▶ **Task statement**: Return each line of the records below in which the string "acyl" turns up.

-------- Records provided

Stanieria-Cyanosphaera (paromita98/RECONSTRUCTION-OF-GENOME-SCALE-METABOLIC-MODEL): icosapentaenoate biosynthesis III (8-desaturase, mammals)
Organism: Stanieria cyanosphaera
33 reactions.

- ATP + CoA + Butyrate => PPi + H+ + AMP + Butyryl-CoA in the cytosol. Butanoate:CoA ligase (AMP-forming) (EC 6.2.1.3), no gene assigned. KEGG R01176; MetaNetX MNXR106852.
- ATP + CoA + Palmitate => PPi + H+ + AMP + Palmitoyl-CoA in the cytosol. Palmitate:CoA ligase (AMP-forming) (EC 6.2.1.3), no gene assigned. KEGG R01280; MetaNetX MNXR99153.
- ATP + CoA + fa1 => PPi + AMP + fa1coa in the cytosol. FACOAL140(ISO) (EC 6.2.1.3), no gene assigned.
- ATP + CoA + fa4 => PPi + AMP + fa4coa in the cytosol. FACOAL150(anteiso) (EC 6.2.1.3), no gene assigned.
- ATP + CoA + fa3 => PPi + AMP + fa3coa in the cytosol. FACOAL150(ISO) (EC 6.2.1.3), no gene assigned.
- ATP + CoA + fa6 => PPi + AMP + fa6coa in the cytosol. FACOAL160(ISO) (EC 6.2.1.3), no gene assigned.
- ATP + CoA + fa12 => PPi + AMP + fa12coa in the cytosol. FACOAL170(anteiso) (EC 6.2.1.3), no gene assigned.
- ATP + CoA + fa11 => PPi + AMP + fa11coa in the cytosol. FACOAL170(ISO) (EC 6.2.1.3), no gene assigned.
- ATP + CoA + Myristic acid => PPi + H+ + AMP + Myristoyl-CoA in the cytosol. acyl-coenzyme A ligase (EC 6.2.1.3), no gene assigned.
- ATP [cytosol] + CoA [cytosol] + H+ [extracellular space] + Decanoate [extracellular space] => PPi [cytosol] + 2 H+ [cytosol] + AMP [cytosol] + Decanoyl-CoA [cytosol]. fatty-acid-CoA ligase (decanoate transport via vectoral Co-A coupling) (EC 6.2.1.3), no gene assigned.
- ATP [cytosol] + CoA [cytosol] + H+ [extracellular space] + ddca [extracellular space] => PPi [cytosol] + 2 H+ [cytosol] + AMP [cytosol] + Lauroyl-CoA [cytosol]. fatty-acid-CoA ligase (dodecanoate transport via vectoral Co-A coupling) (EC 6.2.1.3), no gene assigned.
- ATP [cytosol] + CoA [cytosol] + H+ [extracellular space] + Myristic acid [extracellular space] => PPi [cytosol] + 2 H+ [cytosol] + AMP [cytosol] + Myristoyl-CoA [cytosol]. fatty-acid-CoA ligase (tetradecanoate transport via vectoral Co-A coupling) (EC 6.2.1.3), no gene assigned.
- ATP [cytosol] + CoA [cytosol] + H+ [extracellular space] + tetradecenoate [extracellular space] => PPi [cytosol] + H+ [cytosol] + AMP [cytosol] + Tetradecenoyl-CoA [cytosol]. fatty-acid-CoA ligase (tetradecenoate transport via vectoral Co-A coupling) (EC 6.2.1.3), no gene assigned.
- ATP [cytosol] + CoA [cytosol] + H+ [extracellular space] + Palmitate [extracellular space] => PPi [cytosol] + 2 H+ [cytosol] + AMP [cytosol] + Palmitoyl-CoA [cytosol]. fatty-acid-CoA ligase (hexadecanoate transport via vectoral Co-A coupling) (EC 6.2.1.3), no gene assigned.
- ATP [cytosol] + CoA [cytosol] + H+ [extracellular space] + hexadecenoate [extracellular space] => PPi [cytosol] + H+ [cytosol] + AMP [cytosol] + Hexadecenoyl-CoA [cytosol]. fatty-acid-CoA ligase (hexadecenoate transport via vectoral Co-A coupling) (EC 6.2.1.3), no gene assigned.
- ATP [cytosol] + CoA [cytosol] + H+ [extracellular space] + ocdca [extracellular space] => PPi [cytosol] + 2 H+ [cytosol] + AMP [cytosol] + strcoa [cytosol]. fatty-acid-CoA ligase (octadecanoate transport via vectoral Co-A coupling) (EC 6.2.1.3), no gene assigned.
- ATP [cytosol] + CoA [cytosol] + H+ [extracellular space] + octadecenoate [extracellular space] => PPi [cytosol] + H+ [cytosol] + AMP [cytosol] + Octadecenoyl-CoA [cytosol]. fatty-acid-CoA ligase (octadecenoate transport via vectoral Co-A coupling) (EC 6.2.1.3), no gene assigned.
- ATP [cytosol] + CoA [cytosol] + H+ [extracellular space] + Hexanoate [extracellular space] => PPi [cytosol] + 2 H+ [cytosol] + AMP [cytosol] + Hexanoyl-CoA [cytosol]. fatty-acid-CoA ligase (hexanoate transport via vectoral Co-A coupling) (EC 6.2.1.3), no gene assigned.
- ATP [cytosol] + CoA [cytosol] + H+ [extracellular space] + octanoate [extracellular space] => PPi [cytosol] + 2 H+ [cytosol] + AMP [cytosol] + Octanoyl-CoA [cytosol]. fatty-acid-CoA ligase (octanoate transport via vectoral Co-A coupling) (EC 6.2.1.3), no gene assigned.
- ATP + CoA + octanoate => PPi + H+ + AMP + Octanoyl-CoA in the cytosol. octanoyl-CoA ligase (EC 6.2.1.3), no gene assigned. MetaNetX MNXR99205.
- ATP + CoA + octadecynoate => PPi + AMP + Octadecynoyl-CoA in the cytosol. fatty-acid--CoA ligase (octadecynoate) (EC 6.2.1.3), no gene assigned.
- ATP + CoA + ocdca => PPi + H+ + AMP + strcoa in the cytosol. acyl-coenzyme A ligase (EC 6.2.1.3), no gene assigned. MetaNetX MNXR99164.
- ATP + CoA + ddca => PPi + H+ + AMP + Lauroyl-CoA in the cytosol. acyl-coenzyme A ligase (EC 6.2.1.3), no gene assigned. MetaNetX MNXR120051.
- ATP + CoA + Decanoate => PPi + H+ + AMP + Decanoyl-CoA in the cytosol. fatty-acid--CoA ligase (decanoate), peroxisomal (EC 6.2.1.3), no gene assigned. MetaNetX MNXR118203.
- ATP + CoA + Fatty acid (Iso-C16:1) <=> PPi + H+ + AMP + Iso-C16:1 CoA in the cytosol. fatty-acid--CoA ligase (Iso-C16:1) (EC 6.2.1.3), no gene assigned.
- ATP + CoA + Fatty acid (Anteiso-C17:1) <=> PPi + H+ + AMP + Anteiso-C17:1 CoA in the cytosol. fatty-acid--CoA ligase (anteiso-C17:1) (EC 6.2.1.3), no gene assigned.
- ATP + CoA + Fatty acid (Iso-C17:1) <=> PPi + H+ + AMP + Iso-C17:1 CoA in the cytosol. fatty-acid--CoA ligase (Iso-C17:1) (EC 6.2.1.3), no gene assigned.
- ATP + CoA + fa1 => PPi + AMP + Iso-C14:0 CoA in the cytosol. fatty-acid--CoA ligase (Iso-C14:0) (EC 6.2.1.3), no gene assigned.
- ATP + CoA + fa4 => PPi + AMP + Anteiso-C15:0 CoA in the cytosol. fatty-acid--CoA ligase (anteiso-C15:0) (EC 6.2.1.3), no gene assigned.
- ATP + CoA + fa3 => PPi + AMP + Iso-C15:0 CoA in the cytosol. fatty-acid--CoA ligase (Iso-C15:0) (EC 6.2.1.3), no gene assigned.
- ATP + CoA + fa6 => PPi + AMP + Iso-C16:0 CoA in the cytosol. fatty-acid--CoA ligase (Iso-C16:0) (EC 6.2.1.3), no gene assigned.
- ATP + CoA + fa11 => PPi + AMP + Iso-C17:0 CoA in the cytosol. fatty-acid--CoA ligase (Iso-C17:0) (EC 6.2.1.3), no gene assigned.
- ATP + CoA + Oleate => PPi + H+ + AMP + cis-octadec-9-enoyl-coa in the cytosol. acyl coa transferase (c18:1(c9)) (EC 6.2.1.3), no gene assigned. MetaNetX MNXR122919.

----------------

▶ **Response below**:
- ATP + CoA + Myristic acid => PPi + H+ + AMP + Myristoyl-CoA in the cytosol. acyl-coenzyme A ligase (EC 6.2.1.3), no gene assigned.
- ATP + CoA + ocdca => PPi + H+ + AMP + strcoa in the cytosol. acyl-coenzyme A ligase (EC 6.2.1.3), no gene assigned. MetaNetX MNXR99164.
- ATP + CoA + ddca => PPi + H+ + AMP + Lauroyl-CoA in the cytosol. acyl-coenzyme A ligase (EC 6.2.1.3), no gene assigned. MetaNetX MNXR120051.
- ATP + CoA + Oleate => PPi + H+ + AMP + cis-octadec-9-enoyl-coa in the cytosol. acyl coa transferase (c18:1(c9)) (EC 6.2.1.3), no gene assigned. MetaNetX MNXR122919.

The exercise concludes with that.